Появилась длинная процессия биржевых маклеров. Они входили по пятам друг за другом, вытаскивая из кармана сюртука все ту же небольшую таблицу курса, и подавали ее с тем же почтительным и умоляющим видом банкиру, ожидая приказания купить или продать. Их прошло уже десять, двадцать, и банкир брал каждый раз таблицу, бросал на нее взгляд и подавал обратно: ничто не могло сравниться с его терпеньем, кроме разве его полнейшего бесстрастного равнодушия под этим градом сыпавшихся со всех сторон предложений.

Наблюдатель мог спросить себя, зачем Ротшильд принимал весь этот народ? Очевидно, владея способностью уединяться, погружаться в себя, он продолжал думать, не говоря уже про то, что это был заведенный порядок, ежедневный обзор рынка, в котором он всегда находил пусть ничтожную, но прибыль. Он очень запальчиво сбавил восемьдесят франков со счета одного биржевого агента, которому дал накануне приказ и который действительно обкрадывал его. Потом пришел один торговец редкостями с золотым эмалированным ящиком прошлого столетия; вещь была частью реставрирована, и банкир сейчас же почуял подделку.
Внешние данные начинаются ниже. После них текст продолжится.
GPR111 knockdown 96h A549
Homo sapiens, Enrichr library L1000 Kinase and GPCR Perturbations

Set type: genes differentially expressed after knockdown, knockout, mutation or overexpression of the named gene
Resource: https://clue.io/

Up-regulated or higher (300):
ABCC6 ACKR4 ADAMTSL4 ADCY10 ADCY9 ADGRL4 ADM2 AFAP1 AFF1 AKIP1 ALK ANKRD26 ANKRD36BP2 ARMC9 ASMTL-AS1 ATG12 ATP10A BCL2 BFAR BIN3-IT1 BNIP1 BRD1 BRSK2 BTBD8 BTG4
BTN2A1 C10orf95 C22orf46P C3orf36 CA5A CACNG3 CAV2 CCAR2 CCDC88A CCNE2 CCPG1 CDC42EP3 CDH8 CDIP1 CEACAM4 CERK CHKB CHRNB2 CHRNB4 CHRNE CLCA3P CLDN11 COA7 CPD CPN1
CSF3R CSH1 CSH2 CSHL1 CSPP1 CSRNP2 CTAGE11P CTDSP1 CYP4F11 CYSLTR1 DBF4B DBT DDIT3 DKFZP434C153 DOC2A DOCK6 DRICH1 DSG2 DSTYK DUSP21 EIF4EBP2 ESM1 ETAA1 ETFDH EXOC7
EXOG F2RL2 FAABTP FAM186A FAM20B FAM90A1 FBXL18 FBXO42 FER FN3K FOXD3 FOXG1 FRS2 FRYL GABRB1 GAD2 GADD45A GCM2 GH1 GH2 GLB1L2 GNB1L GNL3LP1 GOLGA2P5 GPER1
GRIN2D GRM7 GTF2B GTPBP2 HCN2 HDAC11 HEATR6 HIF3A HIPK2 HS6ST1 HTR2A HYI IFNA5 IFNGR2 IQSEC3 IREB2 ISYNA1 ITIH3 IZUMO4 JCAD JHY KAZN KCNK13 KCNK15 KCTD15
KHDC4 KLHL4 KLRG1 KRT32 KSR1 LILRP2 LIN37 LINC00588 LOC100272216 LRRC40 LTBP2 LUZP1 LZTS1 MAP3K10 MAPK13 MAPKAPK2 MAPRE2 MAU2 MED22 MEG3 MFSD6 MGC2752 MLNR MRS2 MTAP
MTCL2 MTHFD2L MTMR3 MTOR MUSK MYCN MZF1 NACAD NBR2 NCAM1 NDST1 NEK3 NEU2 NEUROG2 NEUROG3 NHERF2 NOD2 NPFF NPHP1 NPR3 NR1H4 NR1I3 NR2C2 NR2E1 NSA2
NT5C2 NTRK1 OBSL1 OPN1SW OR2B2 OR7C2 OR7E87P OSBPL7 PACS1 PCDHA5 PCDHB17P PCDHGA8 PCGF1 PCGF3 PDX1 PEX16 PHAF1 PKD2L2 PLPPR4 POGK POLR1HASP POU1F1 POU3F3 PPP2R3A PPP2R5D
PRO2964 PRPF6 PTCH2 PTENP1 PTGER3 RAB33A RAB40AL RAD50 RBBP9 RBMXL2 RFX3 RIPK1 RNF14 RPL7 RPS6KA2 RRN3P1 RTL8C SAYSD1 SDC2 SEC24B SEPTIN4 SERTAD2 SFXN3 SH3GLB1 SHH
SIX5 SLC12A4 SLC17A2 SLC17A5 SLC22A11 SLC37A1 SLC66A3 SMAD5-AS1 SMIM8 SNAPC4 SOX18 SPICE1 SRY SSH3 STARD8 STC1 STXBP3 SUPT5H SUPT7L SYT17 TBC1D8B TBR1 TBX6 TEC TEF
TEX12 THNSL1 THPO TMA16 TMEM151B TNP2 TOB2 TOX4 TRANK1 TRIM23 TRO TRPC7 TSHZ2 TTLL1 TTLL3 TTLL7 TUT7 UBQLN2 UBTD1 UEVLD ULK1 UPB1 VASH1 VEZT VPS33A
VPS9D1 VWA1 WDR45 WDTC1 WIPI1 WNT3 ZBTB43 ZHX3 ZNF224 ZNF277 ZNF343 ZNF354A ZNF355P ZNF467 ZNF549 ZNF668 ZNF674 ZNF688 ZNF695 ZNF696 ZNF749 ZNF770 ZNF778 ZNF780B ZPR1P1

Down-regulated or lower (300):
AARS1, AASS, ACADS, ACKR5, ADAM19, ADAM2, ADAM20, ADAMTS20, ADRA1A, AFG3L2, AGMAT, AKAP4, AKAP5, AKAP8, AKR1A1, ALG6, ANAPC13, ANP32A, AOC4P, API5, ARHGAP11A, ARHGAP15, ARMC6, ASAP1-IT1, ASIP,
ASTE1, ATAD3A, ATG16L1, ATXN7L1, B4GALT2, BACH2, BCO1, BIRC2, BIRC5, BUB1, C14ORF56, C1QBP, CACNA1D, CBLB, CBR1, CCDC181, CCL24, CCNT1, CD226, CD28, CD70, CDC25A, CDC25C, CDHR2, CFAP20,
CHAF1A, CHRNB3, CLASP1, CLTC, CMC2, CNOT1, CNOT9, CNPY2, CNTN5, CNTN6, COA1, COPS7B, COX4I1, COX6B1, CRLF2, CSK, CSNK1G2, CSTF2, CTNS, CTSV, CYLC1, CYP24A1, CYP2B7P, DCAF1, DCAF13,
DCK, DCTN2, DCTPP1, DIO3, DNAJC7, EBP, EIF2B1, EMC1, EML3, ENO3, EPHA5, EXO1, EXOC6B, FABP2, FAF1, FAM13C, FAM162A, FBRS, FBXO4, FHL3, FOXM1, FTSJ1, FUT7, FZR1, G6PD,
GABRR1, GALK2, GART, GCNT3, GFM1, GLE1, GLMN, GPATCH8, GPR135, GRTP1, GTF3C2, H4C1, HAUS5, HCFC1, HERC3, HEXA, HJURP, HMGB1, HUNK, IFNA16, IGHV5-78, IL17A, IL4, IMMT, INPP5B,
INPP5E, IPO7, ISL1, ITGAE, JPH2, KARS1, KCNC2, KDM1A, KIF1C, KLHL41, KLHL7, KLRA1P, KNL1, KRT36, LCT, LDHAL6B, LHX5, LINC01711, LMAN2, LMNA, LMO7, LOC100127972, LOC254896, LOC646934, LRRC20,
MARS1, MBTPS2, MCTS1, METTL1, MIA, MIA2, MIEF1, MIS18A, MLEC, MNAT1, MPI, MRPL39, MRPS28, MRPS7, MYL10, MYO5A, MYOZ1, NAA16, NABP1, NAGLU, NCAPH, NDUFA3, NDUFA9, NDUFAF5, NDUFB11,
NDUFS6, NMRK2, NPAS1, NUDCD3, NUP160, OR7E24, OR7E47P, ORC5, ORMDL2, OXA1L, PAQR5, PARPBP, PARVB, PCDHA2, PCNX1, PDPK1, PDPR, PFN1, PGK1, PHB2, PIK3CG, PKMYT1, PKN1, PLOD3, POLDIP2,
POLQ, PPEF2, PPIAL4A, PRAF2, PRDX6, PREP, PRO2012, PSD4, PSMD1, PSMD7, PSME4, PTPRC, PTPRJ, PUF60, RAD51B, RAD51D, RAD54B, RAF1, RARS2, RASSF7, RAVER2, RBM34, RBP3, RECQL5, RFC4,
RFPL3S, RGS3, RHBDF2, RIN1, RIPOR1, RPL19, RPS20, RRM1, RRM2, RRP7A, SAGE1, SCEL, SELENOW, SEMA4G, SETDB1, SF3B3, SFMBT1, SKIC8, SLC18A1, SLC35B1, SLC35F5, SLC39A1, SLC4A7, SLCO1A2, SMAD4,
SMYD5, SP140, SPHK2, SPP2, SPR, SPRR2C, SS18L2, STK11, SUB1, SUCLG1, SUCLG2, TACC1, TAF6, TECR, THADA, THOC1, THTPA, THYN1, TLCD3A, TMED9, TMEM109, TNFRSF1A, TNPO1, TPI1, TRAF2,
TRAPPC12, TRAT1, TRDMT1, TRIM66, TRIP6, TRMT44, TSR2, TUBG2, UBE2M, UNG, UQCRC1, URGCP, USP39, UXT, WAS, WDHD1, ZBTB14, ZDHHC6, ZFP37, ZNF3, ZNF35, ZNF480, ZNF484, ZNF574, ZNF821
Organism: Homo sapiens
Source: Harmonizome dataset LINCS L1000 CMAP Signatures of Differentially Expressed Genes for Small Molecules
Set type: small molecule perturbation
Association: gene-small molecule associations by differential expression of gene following small molecule perturbation
Measurement: gene expression by L1000 assay

Increased expression (78):
- 1060P11.3
- AGR2 (anterior gradient 2, protein disulphide isomerase family member)
- ARL6IP5 (ARF like GTPase 6 interacting protein 5)
- ASCL1 (achaete-scute family bHLH transcription factor 1)
- BEX1 (brain expressed X-linked 1)
- C1QA (complement C1q A chain)
- C1QB (complement C1q B chain)
- CCN2 (cellular communication network factor 2)
- CCP110 (centriolar coiled-coil protein 110)
- CD163 (CD163 molecule)
- CD93 (CD93 molecule)
- COL11A1 (collagen type XI alpha 1 chain)
- DDX17 (DEAD-box helicase 17)
- DHRS2 (dehydrogenase/reductase 2)
- EAPP (E2F associated phosphoprotein)
- EFNA1 (ephrin A1)
- EIF2S3 (eukaryotic translation initiation factor 2 subunit gamma)
- EIF4B (eukaryotic translation initiation factor 4B)
- FABP4 (fatty acid binding protein 4)
- FOXO4 (forkhead box O4)
- GAA (alpha glucosidase)
- GPX3 (glutathione peroxidase 3)
- H2AC6 (H2A clustered histone 6)
- H2BC5 (H2B clustered histone 5)
- HBP1 (HMG-box transcription factor 1)
- HLA-DPA1 (major histocompatibility complex, class II, DP alpha 1)
- IGBP1 (immunoglobulin binding protein 1)
- JUP (junction plakoglobin)
- KLHL24 (kelch like family member 24)
- KRT7 (keratin 7)
- LAMP5 (lysosome associated membrane protein 5)
- LANCL1 (LanC like glutathione S-transferase 1)
- LETMD1 (LETM1 domain containing 1)
- LXN (latexin)
- MAGED2 (MAGE family member D2)
- MAP7 (microtubule associated protein 7)
- MED13L (mediator complex subunit 13L)
- MTSS1 (MTSS I-BAR domain containing 1)
- MTUS1 (microtubule associated scaffold protein 1)
- MXRA5 (matrix remodeling associated 5)
- N4BP2L2 (NEDD4 binding protein 2 like 2)
- NEAT1 (nuclear paraspeckle assembly transcript 1)
- NNMT (nicotinamide N-methyltransferase)
- NOP53 (NOP53 ribosome biogenesis factor)
- PDCD4 (programmed cell death 4)
- PDGFD (platelet derived growth factor D)
- PDGFRL (platelet derived growth factor receptor like)
- PGLS (6-phosphogluconolactonase)
- PIGP (phosphatidylinositol glycan anchor biosynthesis class P)
- POLR1D (RNA polymerase I and III subunit D)
- PRKCH (protein kinase C eta)
- RBP1 (retinol binding protein 1)
- RGS5 (regulator of G protein signaling 5)
- RNF103 (ring finger protein 103)
- RPL22 (ribosomal protein L22)
- RPL31 (ribosomal protein L31)
- RPS11 (ribosomal protein S11)
- RSRP1 (arginine and serine rich protein 1)
- SAT1 (spermidine/spermine N1-acetyltransferase 1)
- SELENOP (selenoprotein P)
- SERINC3 (serine incorporator 3)
- SFRP4 (secreted frizzled related protein 4)
- SMARCA1 (SNF2 related chromatin remodeling ATPase 1)
- SNHG32 (small nucleolar RNA host gene 32)
- SORL1 (sortilin related receptor 1)
- SOX4 (SRY-box transcription factor 4)
- SPEN (spen family transcriptional repressor)
- STK10 (serine/threonine kinase 10)
- TFPI (tissue factor pathway inhibitor)
- TP53I3 (tumor protein p53 inducible protein 3)
- TPP1 (tripeptidyl peptidase 1)
- TRA2A (transformer 2 alpha homolog)
- TSC22D3 (TSC22 domain family member 3)
- TSG101 (tumor susceptibility 101)
- TSPAN4 (tetraspanin 4)
- UGDH (UDP-glucose 6-dehydrogenase)
- VPS13C (vacuolar protein sorting 13 homolog C)
- ZMYM2 (zinc finger MYM-type containing 2)

Decreased expression (59):
- NES (nestin)
- TUBG1 (tubulin gamma 1)
- GPER1 (G protein-coupled estrogen receptor 1)
- TCL1A (TCL1 family AKT coactivator A)
- VRK1 (VRK serine/threonine kinase 1)
- PCOLCE2 (procollagen C-endopeptidase enhancer 2)
- CDC25A (cell division cycle 25A)
- CDC6 (cell division cycle 6)
- MCM10 (minichromosome maintenance 10 replication initiation factor)
- TK1 (thymidine kinase 1)
- TMEM47 (transmembrane protein 47)
- TRIP13 (thyroid hormone receptor interactor 13)
- PLPP3 (phospholipid phosphatase 3)
- CYP1B1 (cytochrome P450 family 1 subfamily B member 1)
- RFC2 (replication factor C subunit 2)
- RAD51 (RAD51 recombinase)
- PKM (pyruvate kinase M1/2)
- TUBB2A (tubulin beta 2A class IIa)
- MCM5 (minichromosome maintenance complex component 5)
- MCM4 (minichromosome maintenance complex component 4)
- CENPU (centromere protein U)
- CD24 (CD24 molecule)
- DNMT1 (DNA methyltransferase 1)
- ABHD6 (abhydrolase domain containing 6, acylglycerol lipase)
- TYMS (thymidylate synthetase)
- FEN1 (flap structure-specific endonuclease 1)
- CTPS1 (CTP synthase 1)
- IGFBP3 (insulin like growth factor binding protein 3)
- MMP12 (matrix metallopeptidase 12)
- ALDH1A2 (aldehyde dehydrogenase 1 family member A2)
- ATAD2 (ATPase family AAA domain containing 2)
- MYBL2 (MYB proto-oncogene like 2)
- PHLDA2 (pleckstrin homology like domain family A member 2)
- MCM6 (minichromosome maintenance complex component 6)
- AK4 (adenylate kinase 4)
- PCNA (proliferating cell nuclear antigen)
- DTL (denticleless E3 ubiquitin protein ligase adapter)
- GDF15 (growth differentiation factor 15)
- SPAG5 (sperm associated antigen 5)
- CEACAM1 (CEA cell adhesion molecule 1)
- GINS2 (GINS complex subunit 2)
- H2AX (H2A.X variant histone)
- MELK (maternal embryonic leucine zipper kinase)
- CDC45 (cell division cycle 45)
- ANP32E (acidic nuclear phosphoprotein 32 family member E)
- SSBP2 (single stranded DNA binding protein 2)
- GEM (GTP binding protein overexpressed in skeletal muscle)
- NOP56 (NOP56 ribonucleoprotein)
- TNC (tenascin C)
- JMJD6 (jumonji domain containing 6, arginine demethylase and lysine hydroxylase)
- DNAJC9 (DnaJ heat shock protein family (Hsp40) member C9)
- ASF1B (anti-silencing function 1B histone chaperone)
- ENO2 (enolase 2)
- CTSG (cathepsin G)
- RANBP1 (RAN binding protein 1)
- RRM2 (ribonucleotide reductase regulatory subunit M2)
- MCM7 (minichromosome maintenance complex component 7)
- TUBA4A (tubulin alpha 4a)
- CKB (creatine kinase B)

Gene list: BRD-K42918627_GSK-2126458_HCC515_24_h_0.04_um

Потом две дамы, одна старая с птичьим носом, другая молодая, очень красивая брюнетка; они хотели показать ему у себя комод Людовика XV, он наотрез отказался идти смотреть. Потом ювелир принес показать рубины; какие-то два изобретателя с проектами; англичане, немцы, итальянцы... – все национальности обоих полов. А процессия маклеров все продолжалась, наполняла другие помещения, с повторением тех же жестов и с тем же механическим представлением биржевых курсов, между тем как по мере приближения часа открытия биржи служащие чаще входили в комнату, принося деньги или бумаги для подписи.

Но шум стал невыносимым, когда в комнату влетел маленький, лет пяти-шести, мальчик верхом на палочке и с трубой, в которую он дул изо всех сил. Вслед за ним прибежали две девочки, одна восьми, другая трех лет, и, обступив кресло деда, дергали его за руки, вешались ему на шею, а он выносил все это терпеливо, целуя их со свойственной евреям страстной любовью к семье, к многочисленному, составляющему их силу, потомству.

В это время один из служащих, введя в комнату высокого молодого блондина, назвал Ротшильду шепотом какое-то имя. Банкир встал, впрочем, нисколько не спеша, и отошел с посетителем к другому окну, между тем как один из сыновей продолжал принимать вместо него маклеров и биржевых агентов.